» Exercise goal: From the listing below, output only the lines starting at the line that has "Gly-Gly-AMP + diphosphate [RHEA:43616]" and ending at the line that has "Genes: ONIVA12G13650 (A0A0E0JAV4)", exactly as they appear, ends included.

» The data:

beta-Alanine metabolism - Drosophila sechellia
KEGG pathway dse00410
Organism: Drosophila sechellia (Eukaryotes > Animals > Insects > Diptera)
Class: Metabolism > Metabolism of other amino acids

Malonate semialdehyde pathway, propanoyl-CoA => acetyl-CoA (module M00013, complete in this genome):
(1) Propanoyl-CoA <=> Propenoyl-CoA. Electron-transferring flavoprotein + Propanoyl-CoA <=> Reduced electron-transferring flavoprotein + Propenoyl-CoA (R04432, EC 1.3.8.1). Catalysed by butyryl-CoA dehydrogenase: 116801500, 6606716, 6619028, Arc42 (6621004).
(2) Propenoyl-CoA <=> 3-Hydroxypropionyl-CoA. 3-Hydroxypropionyl-CoA <=> Propenoyl-CoA + H2O (R03045, EC 4.2.1.17). Catalysed by enoyl-CoA hydratase: Echs1 (6609058); enoyl-CoA hydratase / long-chain 3-hydroxyacyl-CoA dehydrogenase: Mtpalpha (6611826).
(3) 3-Hydroxypropionyl-CoA <=> 3-Hydroxypropanoate. 3-Hydroxypropanoate + CoA <=> 3-Hydroxypropionyl-CoA + H2O (R03158, EC 3.1.2.4). Catalysed by 3-hydroxyisobutyryl-CoA hydrolase: Hibch (6606268).
(4) 3-Hydroxypropanoate <=> 3-Oxopropanoate. 3-Hydroxypropanoate + NAD+ <=> 3-Oxopropanoate + NADH + H+ (R01608, EC 1.1.1.59). Catalysed by 3-hydroxyisobutyrate/3-hydroxypropionate dehydrogenase: 6609855.
(5) 3-Oxopropanoate => Acetyl-CoA. 3-Oxopropanoate + CoA + NAD+ <=> Acetyl-CoA + CO2 + NADH + H+ (R00705, EC 1.2.1.18, 1.2.1.27). Catalysed by malonate-semialdehyde dehydrogenase (acetylating) / methylmalonate-semialdehyde dehydrogenase: 6615866. Alternatively: 3-Oxopropanoate + CoA + NADP+ <=> Acetyl-CoA + CO2 + NADPH + H+ (R00706, EC 1.2.1.18). Catalysed by malonate-semialdehyde dehydrogenase (acetylating) / methylmalonate-semialdehyde dehydrogenase: 6615866.

Pyrimidine degradation, uracil => beta-alanine, thymine => 3-aminoisobutanoate (module M00046, complete in this genome):
(1) Uracil <=> 5,6-Dihydrouracil. 5,6-Dihydrouracil + NADP+ <=> Uracil + NADPH + H+ (R00978, EC 1.3.1.2). Catalysed by dihydropyrimidine dehydrogenase (NADP+): su(r) (6619786).
(2) 5,6-Dihydrouracil <=> 3-Ureidopropionate. 5,6-Dihydrouracil + H2O <=> 3-Ureidopropionate (R02269, EC 3.5.2.2). Catalysed by dihydropyrimidinase: CRMP (6613969).
(3) 3-Ureidopropionate <=> beta-Alanine. 3-Ureidopropionate + H2O <=> beta-Alanine + CO2 + Ammonia (R00905, EC 3.5.1.6). Catalysed by beta-ureidopropionase: pyd3 (6614278).
(4) New starting compound: Thymine => (R)-5,6-Dihydrothymine. (R)-5,6-Dihydrothymine + NADP+ <=> Thymine + NADPH + H+ (R01415, EC 1.3.1.2). Catalysed by dihydropyrimidine dehydrogenase (NADP+): su(r).
(5) (R)-5,6-Dihydrothymine => (R)-3-Ureidoisobutyrate. (R)-5,6-Dihydrothymine + H2O <=> (R)-3-Ureidoisobutyrate (R03055, EC 3.5.2.2). Catalysed by dihydropyrimidinase: CRMP.
(6) (R)-3-Ureidoisobutyrate => (R)-3-Amino-2-methylpropanoate. (R)-3-Ureidoisobutyrate + H2O <=> (R)-3-Amino-2-methylpropanoate + CO2 + Ammonia (R04666, EC 3.5.1.6). Catalysed by beta-ureidopropionase: pyd3.

Further reactions:
  beta-Alanine <=> 3-Oxopropanoate. beta-Alanine + 2-Oxoglutarate <=> 3-Oxopropanoate + L-Glutamate (R00908, EC 2.6.1.19). Catalysed by 4-aminobutyrate aminotransferase / (S)-3-amino-2-methylpropionate transaminase: Gabat (6619437).
  Carnosine => beta-Alanine + L-Histidine. Carnosine + H2O <=> beta-Alanine + L-Histidine (R01166, EC 3.4.13.18). Catalysed by cytosolic nonspecific dipeptidase: Cndp2 (6619122).
  L-Aspartate => beta-Alanine. L-Aspartate <=> beta-Alanine + CO2 (R00489, EC 4.1.1.11, 4.1.1.15). Catalysed by glutamate decarboxylase: Gad1 (6610712); sulfinoalanine decarboxylase / aspartate 1-decarboxylase: b (6611202), 6616282.
  3-Aminopropanal => beta-Alanine. 3-Aminopropanal + NAD+ + H2O <=> beta-Alanine + NADH + H+ (R00904, EC 1.2.1.3). Catalysed by aldehyde dehydrogenase (NAD+): Aldh (6611805), 6617108; aldehyde dehydrogenase family 7 member A1: Aldh7A1 (6618402).
  4-Aminobutyraldehyde => 4-Aminobutanoate. 4-Aminobutyraldehyde + NAD+ + H2O <=> 4-Aminobutanoate + NADH + H+ (R02549, EC 1.2.1.3). Catalysed by aldehyde dehydrogenase (NAD+): Aldh, 6617108; aldehyde dehydrogenase family 7 member A1: Aldh7A1.

Other genes on the map:
  ACOX1 (6609687): probable peroxisomal acyl-coenzyme
  Acox3 (6613625): peroxisomal acyl-coenzyme
  6614674: peroxisomal acyl-coenzyme
  Acox57D-p (6615379): probable peroxisomal acyl-coenzyme
  Acox57D-d (6615380): probable peroxisomal acyl-coenzyme
  6618942: probable peroxisomal acyl-coenzyme

Modules complete in this genome:
  Pyrimidine degradation, uracil => beta-alanine, thymine => 3-aminoisobutanoate (M00046)
  Malonate semialdehyde pathway, propanoyl-CoA => acetyl-CoA (M00013)
Organism: Halalkalicoccus jeotgali B3. Proteins placed by automatic annotation (unreviewed entries).

Member: GTP 3',8-cyclase (EC 4.1.99.22). Genes: moaA (C497_13895, D8J333)
  GTP + AH2 + S-adenosyl-L-methionine = (8S)-3',8-cyclo-7,8-dihydroguanosine 5'-triphosphate + 5'-deoxyadenosine + L-methionine + A + H(+) [RHEA:49576]
Member: cyclic pyranopterin monophosphate synthase (EC 4.6.1.17). Genes: moaC (C497_13356, D8J3E0)
  (8S)-3',8-cyclo-7,8-dihydroguanosine 5'-triphosphate = cyclic pyranopterin phosphate + diphosphate [RHEA:49580]
Other members. Genes: C497_04467 (D8JA85), C497_04477 (D8JA87)

Pathway: molybdopterin biosynthesis (cofactor biosynthesis) in Halalkalicoccus jeotgali B3.
Molybdopterin biosynthesis in Frankia canadensis

Class: Cofactor biosynthesis. Proteins placed by automatic annotation (unreviewed entries).

Member: molybdopterin molybdotransferase (EC 2.10.1.1). Genes: moaE (FRACA_390038, A0A2I2KW88)
  adenylyl-molybdopterin + molybdate = Mo-molybdopterin + AMP + H(+) [RHEA:35047]
Member: GTP 3',8-cyclase (EC 4.1.99.22). Genes: moaA (FRACA_30029, A0A2I2KTP5)
  GTP + AH2 + S-adenosyl-L-methionine = (8S)-3',8-cyclo-7,8-dihydroguanosine 5'-triphosphate + 5'-deoxyadenosine + L-methionine + A + H(+) [RHEA:49576]
Member: cyclic pyranopterin monophosphate synthase (EC 4.6.1.17). Genes: moaC (FRACA_390037, A0A2I2KW65)
  (8S)-3',8-cyclo-7,8-dihydroguanosine 5'-triphosphate = cyclic pyranopterin phosphate + diphosphate [RHEA:49580]
Other members. Genes: FRACA_390036 (A0A2I2KW90)
Molybdopterin biosynthesis in Aquipseudomonas campi

Class: Cofactor biosynthesis. Proteins placed by automatic annotation (unreviewed entries).

Member: molybdopterin synthase (EC 2.8.1.12). Genes: moaE (HNE05_02870, A0A6M8F540)
  2 [molybdopterin-synthase sulfur-carrier protein]-C-terminal-Gly-aminoethanethioate + cyclic pyranopterin phosphate + H2O = molybdopterin + 2 [molybdopterin-synthase sulfur-carrier protein]-C-terminal Gly-Gly + 2 H(+) [RHEA:26333]
Member: molybdopterin molybdotransferase (EC 2.10.1.1). Genes: HNE05_05465 (A0A6M8FRU1)
  adenylyl-molybdopterin + molybdate = Mo-molybdopterin + AMP + H(+) [RHEA:35047]
Member: cyclic pyranopterin monophosphate synthase (EC 4.6.1.17). Genes: moaC (HNE05_02860, A0A6M8FED6)
  (8S)-3',8-cyclo-7,8-dihydroguanosine 5'-triphosphate = cyclic pyranopterin phosphate + diphosphate [RHEA:49580]
Other members. Genes: HNE05_02865 (A0A6M8FE06), moaB (HNE05_05460, A0A6M8G0E0)
Molybdopterin biosynthesis in Oryza nivara

Class: Cofactor biosynthesis. Proteins placed by automatic annotation (unreviewed entries).

Member: molybdopterin synthase (EC 2.8.1.12). Genes: ONIVA02G03240 (A0A0E0G0Z6)
  2 [molybdopterin-synthase sulfur-carrier protein]-C-terminal-Gly-aminoethanethioate + cyclic pyranopterin phosphate + H2O = molybdopterin + 2 [molybdopterin-synthase sulfur-carrier protein]-C-terminal Gly-Gly + 2 H(+) [RHEA:26333]
Member: molybdopterin molybdotransferase (EC 2.10.1.1); molybdopterin adenylyltransferase (EC 2.7.7.75). Genes: ONIVA04G26920 (A0A0E0H706)
  adenylyl-molybdopterin + molybdate = Mo-molybdopterin + AMP + H(+) [RHEA:35047]
  molybdopterin + ATP + H(+) = adenylyl-molybdopterin + diphosphate [RHEA:31331]
Member: molybdopterin-synthase adenylyltransferase (EC 2.7.7.80); molybdopterin synthase sulfurtransferase (EC 2.8.1.11). Genes: MOCS3 (A0A0E0G7J7)
  [molybdopterin-synthase sulfur-carrier protein]-C-terminal Gly-Gly + ATP + H(+) = [molybdopterin-synthase sulfur-carrier protein]-C-terminal Gly-Gly-AMP + diphosphate [RHEA:43616]
  [molybdopterin-synthase sulfur-carrier protein]-C-terminal Gly-Gly-AMP + S-sulfanyl-L-cysteinyl-[cysteine desulfurase] + AH2 = [molybdopterin-synthase sulfur-carrier protein]-C-terminal-Gly-aminoethanethioate + L-cysteinyl-[cysteine desulfurase] + A + AMP + 2 H(+) [RHEA:48612]
Member: GTP 3',8-cyclase (EC 4.1.99.22). Genes: ONIVA02G12540 (A0A0E0G4K5)
  GTP + AH2 + S-adenosyl-L-methionine = (8S)-3',8-cyclo-7,8-dihydroguanosine 5'-triphosphate + 5'-deoxyadenosine + L-methionine + A + H(+) [RHEA:49576]
Member: cyclic pyranopterin monophosphate synthase (EC 4.6.1.17). Genes: ONIVA04G13080 (A0A0E0H1P9)
  (8S)-3',8-cyclo-7,8-dihydroguanosine 5'-triphosphate = cyclic pyranopterin phosphate + diphosphate [RHEA:49580]
Member: cyclic pyranopterin monophosphate synthase (EC 4.6.1.17); GTP 3',8-cyclase (EC 4.1.99.22). Genes: ONIVA12G13650 (A0A0E0JAV4)
  (8S)-3',8-cyclo-7,8-dihydroguanosine 5'-triphosphate = cyclic pyranopterin phosphate + diphosphate [RHEA:49580]
  GTP + AH2 + S-adenosyl-L-methionine = (8S)-3',8-cyclo-7,8-dihydroguanosine 5'-triphosphate + 5'-deoxyadenosine + L-methionine + A + H(+) [RHEA:49576]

» Exercise result:
  [molybdopterin-synthase sulfur-carrier protein]-C-terminal Gly-Gly + ATP + H(+) = [molybdopterin-synthase sulfur-carrier protein]-C-terminal Gly-Gly-AMP + diphosphate [RHEA:43616]
  [molybdopterin-synthase sulfur-carrier protein]-C-terminal Gly-Gly-AMP + S-sulfanyl-L-cysteinyl-[cysteine desulfurase] + AH2 = [molybdopterin-synthase sulfur-carrier protein]-C-terminal-Gly-aminoethanethioate + L-cysteinyl-[cysteine desulfurase] + A + AMP + 2 H(+) [RHEA:48612]
Member: GTP 3',8-cyclase (EC 4.1.99.22). Genes: ONIVA02G12540 (A0A0E0G4K5)
  GTP + AH2 + S-adenosyl-L-methionine = (8S)-3',8-cyclo-7,8-dihydroguanosine 5'-triphosphate + 5'-deoxyadenosine + L-methionine + A + H(+) [RHEA:49576]
Member: cyclic pyranopterin monophosphate synthase (EC 4.6.1.17). Genes: ONIVA04G13080 (A0A0E0H1P9)
  (8S)-3',8-cyclo-7,8-dihydroguanosine 5'-triphosphate = cyclic pyranopterin phosphate + diphosphate [RHEA:49580]
Member: cyclic pyranopterin monophosphate synthase (EC 4.6.1.17); GTP 3',8-cyclase (EC 4.1.99.22). Genes: ONIVA12G13650 (A0A0E0JAV4)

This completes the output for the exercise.